I suggest creating mini-packages based on the services you provide and with a separate monthly management fee at 2 to 4 levels (project management, account management, analytics management all together fee–the analytics management assumes you provide insights vs. information from the analytics). I would try to stay away from strictly hourly, but my fee schedule would likely be based around a loose version of what I thought I was worth so that if a client asked me, I could provide an estimate.
Likely small business verticals:
Real estate
Lawyers
Recruiters
Financial services
Consultants (Speakers, Trainers, Consultants, etc…)
Creatives/Marketers
Wedding Photographers/Wedding Vertical
Each has a separate strategy that seems to apply to it. I would obviously try to focus on the 2 or 3 that made the most sense from a strategy and passion perspective.
Version 1:
Content Strategy
Online PR/Blogger Relations
Content Creation
Listening strategy (including analytics)
Version 2:
Landing page to list-bait and/or Sale page that converts
Email content (aka autoresponder)
Listening strategy (including analytics and CRM)
Version 3: More options
Training/Educational programs (WordPress, online copywriting, community building, Linked In, B2B strategies, collaboration & productivity, time management, video, podcasting, linkbait strategies, etc..)

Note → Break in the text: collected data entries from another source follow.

# positive regulation of fatty acid metabolic process

Organism: Gallus gallus
Source: Gene Ontology annotations
Aspect: biological process
Evidence codes: IBA biological aspect of ancestor

Any process that activates or increases the frequency, rate or extent of the chemical reactions and pathways involving fatty acids.

Genes annotated directly (2):
- PPARA (peroxisome proliferator activated receptor alpha): involved in, IBA
- PPARG (peroxisome proliferator-activated receptor gamma): involved in, IBA

Further genes annotated to more specific terms (15):
- A0A8V0YJ50
- ABCD2 (ATP binding cassette subfamily D member 2)
- APOA4 (apolipoprotein A4)
- APOA5 (apolipoprotein A5)
- CD74 (CD74 molecule)
- ELOVL5 (ELOVL fatty acid elongase 5)
- KAT2B (lysine acetyltransferase 2B)
- LOC101750560 (uncharacterized LOC101750560)
- LOC107051846 (uncharacterized LOC107051846)
- LPGAT1 (lysophosphatidylglycerol acyltransferase 1)
- MLXIPL (MLX interacting protein like)
- MLYCD (malonyl-CoA decarboxylase)
- SIRT2 (sirtuin 2)
- SLC45A3 (solute carrier family 45 member 3)
- TWIST1 (twist family bHLH transcription factor 1)

Identifier: GO:0045923
Synonyms: positive regulation of fatty acid metabolism; up regulation of fatty acid metabolic process; up-regulation of fatty acid metabolic process; upregulation of fatty acid metabolic process
Parent terms: is a regulation of fatty acid metabolic process; is a positive regulation of lipid metabolic process; is a positive regulation of small molecule metabolic process
Regulates: positively regulates fatty acid metabolic process
Child terms with annotated genes: positive regulation of fatty acid biosynthetic process (10); positive regulation of fatty acid oxidation (7)
Organism: Caenorhabditis elegans
Source: WormEnrichr library GO Molecular Function 2018
Set type: genes annotated to a Gene Ontology molecular function

Genes (29):
bre-5, B0024.3, chs-2, C47F8.5, F14B6.4, rib-1, F48F7.3, T09E11.10, chs-1, bre-2, ogt-1, piga-1, gly-13, gly-12, T09F5.1, T15D6.5, E03H4.11, C47F8.6, F14B6.6, rib-2, C54C8.3, bus-17, bus-2, ZC250.2, gly-14,
C47F8.3, pigq-1, gly-2, B0024.15

Gene set: acetylglucosaminyltransferase activity (GO:0008375)
Gene list: MP:0004322 abnormal sternebra morphology
Species: Mus musculus
Database: Enrichr library MGI Mammalian Phenotype 2017
Set type: genes associated with a phenotype

Genes (16):
- Ccn2 (cellular communication network factor 2)
- Foxc1 (forkhead box C1)
- Rpl38 (ribosomal protein L38)
- Flnb (filamin, beta)
- Zeb1 (zinc finger E-box binding homeobox 1)
- Cacna1s (calcium channel, voltage-dependent, L type, alpha 1S subunit)
- Fgfr2 (fibroblast growth factor receptor 2)
- Chuk (conserved helix-loop-helix ubiquitous kinase)
- Sox9 (SRY (sex determining region Y)-box 9)
- Bmp5 (bone morphogenetic protein 5)
- Vangl2 (VANGL planar cell polarity 2)
- Sox11 (SRY (sex determining region Y)-box 11)
- Hoxb4 (homeobox B4)
- Hoxb9 (homeobox B9)
- Fras1 (Fraser extracellular matrix complex subunit 1)
- Rps7 (ribosomal protein S7)
# Human betaherpesvirus 6B hypothetical protein (gene: U37)

Organism: Homo sapiens
Source: Enrichr library Virus-Host PPI P-HIPSTer 2020
Set type: human proteins that interact, or are predicted to interact, with a virus or viral protein
Resource: http://phipster.org/

Genes (23):
- TRIB3 (tribbles pseudokinase 3)
- TERF2 (telomeric repeat binding factor 2)
- SRC (SRC proto-oncogene, non-receptor tyrosine kinase)
- CSNK2A1 (casein kinase 2 alpha 1)
- YWHAQ (tyrosine 3-monooxygenase/tryptophan 5-monooxygenase activation protein theta)
- YWHAZ (tyrosine 3-monooxygenase/tryptophan 5-monooxygenase activation protein zeta)
- ARHGEF4 (Rho guanine nucleotide exchange factor 4)
- SFN (stratifin)
- STAT1 (signal transducer and activator of transcription 1)
- STAT3 (signal transducer and activator of transcription 3)
- PFAS (phosphoribosylformylglycinamidine synthase)
- CDK2 (cyclin dependent kinase 2)
- YWHAG (tyrosine 3-monooxygenase/tryptophan 5-monooxygenase activation protein gamma)
- CD8A (CD8 subunit alpha)
- EP300 (EP300 lysine acetyltransferase)
- TERF1 (telomeric repeat binding factor 1)
- EZR (ezrin)
- YWHAB (tyrosine 3-monooxygenase/tryptophan 5-monooxygenase activation protein beta)
- YWHAH (tyrosine 3-monooxygenase/tryptophan 5-monooxygenase activation protein eta)
- ELAVL1 (ELAV like RNA binding protein 1)
- APP (amyloid beta precursor protein)
- YWHAE (tyrosine 3-monooxygenase/tryptophan 5-monooxygenase activation protein epsilon)
- GRB2 (growth factor receptor bound protein 2)
cey-2 (CSD domain-containing protein)
Caenorhabditis elegans, TFLink, small- and large-scale evidence

Targets (51):
drr-2, mans-1, tasp-1, usp-14, cyc-2.1, fah-1, sptl-3, sec-61.G, bre-4, rpl-35, amph-1, scav-2, rpl-18A, ugt-64, cdc-48.1, mcu-1, pck-2, pms-2, srz-62, lys-1, mog-4, tdo-2, ugt-58, pkg-2, atf-7,
fat-6, acs-14, klf-1, ugtp-1, vnut-1, cnt-2, iff-2, paqr-1, nhr-68, ints-4, set-16, vig-1, twk-5, haf-3, cox-5A, rpl-3, sma-2, spcs-3, rpl-15, his-1, ceh-99, nhr-49, rnp-2, cest-10, cyd-1,
fust-1
multiple epiphyseal dysplasia with myopia and deafness
Xenopus laevis, Alliance of Genome Resources disease annotations

A syndrome characterized by typically mild epiphyseal dysplasia, progessive myopia, retinal thinning, crenated cataracts, conductive deafness and brachydactyly that has material basis in heterozygous mutation in the COL2A1 gene on chromosome 12q13.11.

Identifier: DOID:0111348
Synonyms: EDMMD; multiple epiphyseal dysplasia, Beighton type; multiple epiphyseal dysplasia-myopia-deafness syndrome; multiple epiphyseal dysplasia with myopia and conductive deafness
Parent terms: is a autosomal dominant disease; is a myopia; is a multiple epiphyseal dysplasia; is a syndrome; is a Conductive Hearing Loss
Evidence codes: IEA electronic annotation

Associated genes (2):
- col2a1.L (collagen, type II, alpha 1 L homeolog): implicated via orthology, IEA based on COL2A1 (Hsa)
- col2a1.S (collagen, type II, alpha 1 S homeolog): implicated via orthology, IEA based on COL2A1 (Hsa)
negative regulation of lipoprotein metabolic process
Canis lupus familiaris, Gene Ontology annotations

Any process that stops, prevents, or reduces the frequency, rate or extent of the chemical reactions and pathways involving lipoproteins, any conjugated, water-soluble protein in which the nonprotein group consists of a lipid or lipids.

Identifier: GO:0050748
Synonyms: down regulation of lipoprotein metabolic process; down-regulation of lipoprotein metabolic process; downregulation of lipoprotein metabolic process; negative regulation of lipoprotein metabolism
Parent terms: is a regulation of lipoprotein metabolic process; is a negative regulation of protein metabolic process
Regulates: negatively regulates lipoprotein metabolic process
Child terms with annotated genes: negative regulation of lipoprotein oxidation (1)
Aspect: biological process
Evidence codes: IEA electronic annotation

Genes annotated directly (1):
- ITGAV (integrin subunit alpha V): involved in, IEA

Further genes annotated to more specific terms (1):
APOD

Social media for internal communications and other functions
Other online marketing functions & integration with offline campaigns
I think charging one fee doesn’t quite make sense unless you speak to a specific industry you are serving, because thats when you can really understand what the specific value proposition & ROI is.
Benchmarking versus firms can be helpful, but a solo practitioner is really providing a different service is 95% of cases intellectual capital wise. Although its certainly nice to be able to say that these five small business firms charge X, while I charge Y–suggesting to potential clients that the alternatives are more expensive.